### Problem requirements
Please give back the listing exactly as it reads.

### Records for this task
—————

Organism: Homo sapiens
Source: ChEA3, Enrichr query co-occurrence library
Content: the 300 genes that most often appear with the factor in gene lists submitted for enrichment analysis

Co-occurring genes (298):
LCOR, NCOA3, ATRX, CHD9, EGR1, BRWD3, CHD6, TAOK1, PDPK1, NBEAL1, BBX, CDKL5, NF1, MYO9A, BIRC6, ATP7A, LNPEP, UBXN7, VPS13A, BMPR2, PHC3, SMG1, KMT2C, TTBK2, ZNF292,
ZKSCAN1, ZNF41, PHIP, REL, BAZ2B, NFAT5, BPTF, TNRC6B, MGAM, ASH1L, FRYL, MAN1A2, LATS1, LPP, UBN2, ARHGAP42, CEP350, TET2, AFF4, ATAD2B, MKLN1, UBR3, XRN1, ATM, MED13,
NHLRC2, CREBRF, MYCBP2, NCOA2, PIGU, APC, HUWE1, BLTP1, HELZ, ZNF91, AKAP9, VPS13C, LYST, RICTOR, PGAP1, KNL1, KLF12, EFNA2, FAM135A, DMTF1, RASA2, SHPRH, AKAP11, NIPBL, DST,
VPS13B, JMJD1C, CEP97, RFX3, ZNF518A, INSL6, ATF7IP, BRWD1, USP34, UBR1, DMXL1, HIPK3, ATP11C, REV3L, ARID2, ZKSCAN8, ZNF148, ZFHX3, PIK3C2A, PTAR1, LRCH3, KMT2A, QSER1, MELTF, CDK6,
CBL, ASXL2, TRPM7, PMEPA1, MINDY2, ARID5B, LRP6, XIAP, TAF1, ANKRD12, ZNF780B, PIKFYVE, EXOC6B, CCDC7, SRCAP, KLHL24, MIB1, CLOCK, AFF1, WNK1, RBM41, CLASP2, PPARA, SCAF11, ERCC6L2,
ANKRD17, CPEB4, ARID4A, MAP3K2, ZNF678, CCDC186, CTDSP2, PIK3CA, CHD2, HOOK3, AURKB, SMCHD1, CDKN2AIP, ANKRD26, RFX7, ZBTB33, CHIC1, APOOL, FGD6, GPATCH2L, SETX, KMT2E, ALMS1, PKN1, ARHGAP5,
ROCK1, TCF7L2, FER, ERC1, RPS6KA3, ROCK2, MRTFB, SETBP1, CCSER2, BRD10, ZBTB44, ITPR2, DMD, SNX13, ITGB8, TOR1AIP2, WDFY3, TIA1, PSD3, DENND4A, TOGARAM1, ERBIN, SLC4A7, ARHGEF12, DENND1B,
TTC14, RBM12B, ETNK1, CHM, OXR1, SOS1, ZNF674, UTRN, DHX8, PCDHB16, MON2, PTPN18, HOOK1, MTUS1, STAG2, PXDN, ZFX, RANBP2, PIK3R1, ZDHHC20, TRPS1, TRIM2, BRAF, DGKH, EP300,
PRRC2C, ZBTB41, PDE4DIP, MBNL1, ZMYM4, IGF1R, DMXL2, SETD2, SLC9A7, SMAD5, ZNF280C, ZNF652, TASOR2, N4BP2, COLEC11, ELK4, PRKCSH, SKIL, MYSM1, TAB3, REPS2, NCOA1, TUT7, CELSR1, UBR5,
FAM13B, SYNE2, MACF1, IDS, OGT, STRN, BTAF1, ZNF605, ANK2, PHF14, RAPGEF6, IL6ST, MAN2A1, HHAT, SERPINB8, RC3H2, RAB30, HMBOX1, GOLGB1, USF3, HYCC2, EDEM3, INO80D, ATP2B4, AP4E1,
FZD9, RSF1, USP9X, THOC2, ZNF37A, PTP4A3, PHF6, LGALS12, TRIP11, ADGRV1, CALD1, MAML2, ZNF182, STXBP5, ZFYVE16, BRIP1, ABCA1, CASP8AP2, REST, ZNF638, PIAS1, ANTXR1, TMOD2, ZNF711, BCLAF1,
NIN, PCNX1, ACAP2, SLF2, PRR14L, ZNF107, ZNF644, LRIG1, PBX1, CAMSAP2, CNOT6L, CADPS2, TCF12, MBNL3, CCL14, EEA1, ARID4B, PUS7L, SPICE1, BCLAF3, ZDBF2, UHMK1, DDI2

Transcription factor: ZNF81 (zinc finger protein 81)
Cowpox virus CPXV125 protein (gene: CPV125 CDS)
Homo sapiens, Enrichr library Virus-Host PPI P-HIPSTer 2020

Set type: human proteins that interact, or are predicted to interact, with a virus or viral protein
Resource: http://phipster.org/

Genes (52):
- CA1 (carbonic anhydrase 1)
- CA10 (carbonic anhydrase 10 (inactive))
- CA12 (carbonic anhydrase 12)
- CA13 (carbonic anhydrase 13)
- CA14 (carbonic anhydrase 14)
- CA2 (carbonic anhydrase 2)
- CA4 (carbonic anhydrase 4)
- CA5A (carbonic anhydrase 5A)
- CA5B (carbonic anhydrase 5B)
- CA7 (carbonic anhydrase 7)
- CD101 (CD101 molecule)
- CD244 (CD244 molecule)
- CD4 (CD4 molecule)
- CD7 (CD7 molecule)
- CD79B (CD79b molecule)
- CD8A (CD8 subunit alpha)
- CD8B (CD8 subunit beta)
- CD96 (CD96 molecule)
- CTLA4 (cytotoxic T-lymphocyte associated protein 4)
- FLT4 (fms related receptor tyrosine kinase 4)
- FN1 (fibronectin 1)
- GPA33 (glycoprotein A33)
- GRB2 (growth factor receptor bound protein 2)
- HAPLN1 (hyaluronan and proteoglycan link protein 1)
- ICOS (inducible T cell costimulator)
- IGSF3 (immunoglobulin superfamily member 3)
- IGSF6 (immunoglobulin superfamily member 6)
- IGSF9 (immunoglobulin superfamily member 9)
- JAM3 (junctional adhesion molecule 3)
- JAML (junction adhesion molecule like)
- MPZ (myelin protein zero)
- MXRA8 (matrix remodeling associated 8)
- NPTN (neuroplastin)
- PDCD1 (programmed cell death 1)
- PEX3 (peroxisomal biogenesis factor 3)
- PILRA (paired immunoglobin like type 2 receptor alpha)
- PILRB (paired immunoglobin like type 2 receptor beta)
- Q6P2N6
- SCN2B (sodium voltage-gated channel beta subunit 2)
- SIRPA (signal regulatory protein alpha)
- SIRPB1 (signal regulatory protein beta 1)
- SIRPB2 (signal regulatory protein beta 2)
- THY1 (Thy-1 cell surface antigen)
- TRGV3 (T cell receptor gamma variable 3)
- VPREB3 (V-set pre-B cell surrogate light chain 3)
- VSTM2B (V-set and transmembrane domain containing 2B)
- YWHAB (tyrosine 3-monooxygenase/tryptophan 5-monooxygenase activation protein beta)
- YWHAE (tyrosine 3-monooxygenase/tryptophan 5-monooxygenase activation protein epsilon)
- YWHAG (tyrosine 3-monooxygenase/tryptophan 5-monooxygenase activation protein gamma)
- YWHAH (tyrosine 3-monooxygenase/tryptophan 5-monooxygenase activation protein eta)
- YWHAQ (tyrosine 3-monooxygenase/tryptophan 5-monooxygenase activation protein theta)
- YWHAZ (tyrosine 3-monooxygenase/tryptophan 5-monooxygenase activation protein zeta)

—————

### Written answer
Organism: Homo sapiens
Source: ChEA3, Enrichr query co-occurrence library
Content: the 300 genes that most often appear with the factor in gene lists submitted for enrichment analysis

Co-occurring genes (298):
LCOR, NCOA3, ATRX, CHD9, EGR1, BRWD3, CHD6, TAOK1, PDPK1, NBEAL1, BBX, CDKL5, NF1, MYO9A, BIRC6, ATP7A, LNPEP, UBXN7, VPS13A, BMPR2, PHC3, SMG1, KMT2C, TTBK2, ZNF292,
ZKSCAN1, ZNF41, PHIP, REL, BAZ2B, NFAT5, BPTF, TNRC6B, MGAM, ASH1L, FRYL, MAN1A2, LATS1, LPP, UBN2, ARHGAP42, CEP350, TET2, AFF4, ATAD2B, MKLN1, UBR3, XRN1, ATM, MED13,
NHLRC2, CREBRF, MYCBP2, NCOA2, PIGU, APC, HUWE1, BLTP1, HELZ, ZNF91, AKAP9, VPS13C, LYST, RICTOR, PGAP1, KNL1, KLF12, EFNA2, FAM135A, DMTF1, RASA2, SHPRH, AKAP11, NIPBL, DST,
VPS13B, JMJD1C, CEP97, RFX3, ZNF518A, INSL6, ATF7IP, BRWD1, USP34, UBR1, DMXL1, HIPK3, ATP11C, REV3L, ARID2, ZKSCAN8, ZNF148, ZFHX3, PIK3C2A, PTAR1, LRCH3, KMT2A, QSER1, MELTF, CDK6,
CBL, ASXL2, TRPM7, PMEPA1, MINDY2, ARID5B, LRP6, XIAP, TAF1, ANKRD12, ZNF780B, PIKFYVE, EXOC6B, CCDC7, SRCAP, KLHL24, MIB1, CLOCK, AFF1, WNK1, RBM41, CLASP2, PPARA, SCAF11, ERCC6L2,
ANKRD17, CPEB4, ARID4A, MAP3K2, ZNF678, CCDC186, CTDSP2, PIK3CA, CHD2, HOOK3, AURKB, SMCHD1, CDKN2AIP, ANKRD26, RFX7, ZBTB33, CHIC1, APOOL, FGD6, GPATCH2L, SETX, KMT2E, ALMS1, PKN1, ARHGAP5,
ROCK1, TCF7L2, FER, ERC1, RPS6KA3, ROCK2, MRTFB, SETBP1, CCSER2, BRD10, ZBTB44, ITPR2, DMD, SNX13, ITGB8, TOR1AIP2, WDFY3, TIA1, PSD3, DENND4A, TOGARAM1, ERBIN, SLC4A7, ARHGEF12, DENND1B,
TTC14, RBM12B, ETNK1, CHM, OXR1, SOS1, ZNF674, UTRN, DHX8, PCDHB16, MON2, PTPN18, HOOK1, MTUS1, STAG2, PXDN, ZFX, RANBP2, PIK3R1, ZDHHC20, TRPS1, TRIM2, BRAF, DGKH, EP300,
PRRC2C, ZBTB41, PDE4DIP, MBNL1, ZMYM4, IGF1R, DMXL2, SETD2, SLC9A7, SMAD5, ZNF280C, ZNF652, TASOR2, N4BP2, COLEC11, ELK4, PRKCSH, SKIL, MYSM1, TAB3, REPS2, NCOA1, TUT7, CELSR1, UBR5,
FAM13B, SYNE2, MACF1, IDS, OGT, STRN, BTAF1, ZNF605, ANK2, PHF14, RAPGEF6, IL6ST, MAN2A1, HHAT, SERPINB8, RC3H2, RAB30, HMBOX1, GOLGB1, USF3, HYCC2, EDEM3, INO80D, ATP2B4, AP4E1,
FZD9, RSF1, USP9X, THOC2, ZNF37A, PTP4A3, PHF6, LGALS12, TRIP11, ADGRV1, CALD1, MAML2, ZNF182, STXBP5, ZFYVE16, BRIP1, ABCA1, CASP8AP2, REST, ZNF638, PIAS1, ANTXR1, TMOD2, ZNF711, BCLAF1,
NIN, PCNX1, ACAP2, SLF2, PRR14L, ZNF107, ZNF644, LRIG1, PBX1, CAMSAP2, CNOT6L, CADPS2, TCF12, MBNL3, CCL14, EEA1, ARID4B, PUS7L, SPICE1, BCLAF3, ZDBF2, UHMK1, DDI2

Transcription factor: ZNF81 (zinc finger protein 81)
Cowpox virus CPXV125 protein (gene: CPV125 CDS)
Homo sapiens, Enrichr library Virus-Host PPI P-HIPSTer 2020

Set type: human proteins that interact, or are predicted to interact, with a virus or viral protein
Resource: http://phipster.org/

Genes (52):
- CA1 (carbonic anhydrase 1)
- CA10 (carbonic anhydrase 10 (inactive))
- CA12 (carbonic anhydrase 12)
- CA13 (carbonic anhydrase 13)
- CA14 (carbonic anhydrase 14)
- CA2 (carbonic anhydrase 2)
- CA4 (carbonic anhydrase 4)
- CA5A (carbonic anhydrase 5A)
- CA5B (carbonic anhydrase 5B)
- CA7 (carbonic anhydrase 7)
- CD101 (CD101 molecule)
- CD244 (CD244 molecule)
- CD4 (CD4 molecule)
- CD7 (CD7 molecule)
- CD79B (CD79b molecule)
- CD8A (CD8 subunit alpha)
- CD8B (CD8 subunit beta)
- CD96 (CD96 molecule)
- CTLA4 (cytotoxic T-lymphocyte associated protein 4)
- FLT4 (fms related receptor tyrosine kinase 4)
- FN1 (fibronectin 1)
- GPA33 (glycoprotein A33)
- GRB2 (growth factor receptor bound protein 2)
- HAPLN1 (hyaluronan and proteoglycan link protein 1)
- ICOS (inducible T cell costimulator)
- IGSF3 (immunoglobulin superfamily member 3)
- IGSF6 (immunoglobulin superfamily member 6)
- IGSF9 (immunoglobulin superfamily member 9)
- JAM3 (junctional adhesion molecule 3)
- JAML (junction adhesion molecule like)
- MPZ (myelin protein zero)
- MXRA8 (matrix remodeling associated 8)
- NPTN (neuroplastin)
- PDCD1 (programmed cell death 1)
- PEX3 (peroxisomal biogenesis factor 3)
- PILRA (paired immunoglobin like type 2 receptor alpha)
- PILRB (paired immunoglobin like type 2 receptor beta)
- Q6P2N6
- SCN2B (sodium voltage-gated channel beta subunit 2)
- SIRPA (signal regulatory protein alpha)
- SIRPB1 (signal regulatory protein beta 1)
- SIRPB2 (signal regulatory protein beta 2)
- THY1 (Thy-1 cell surface antigen)
- TRGV3 (T cell receptor gamma variable 3)
- VPREB3 (V-set pre-B cell surrogate light chain 3)
- VSTM2B (V-set and transmembrane domain containing 2B)
- YWHAB (tyrosine 3-monooxygenase/tryptophan 5-monooxygenase activation protein beta)
- YWHAE (tyrosine 3-monooxygenase/tryptophan 5-monooxygenase activation protein epsilon)
- YWHAG (tyrosine 3-monooxygenase/tryptophan 5-monooxygenase activation protein gamma)
- YWHAH (tyrosine 3-monooxygenase/tryptophan 5-monooxygenase activation protein eta)
- YWHAQ (tyrosine 3-monooxygenase/tryptophan 5-monooxygenase activation protein theta)
- YWHAZ (tyrosine 3-monooxygenase/tryptophan 5-monooxygenase activation protein zeta)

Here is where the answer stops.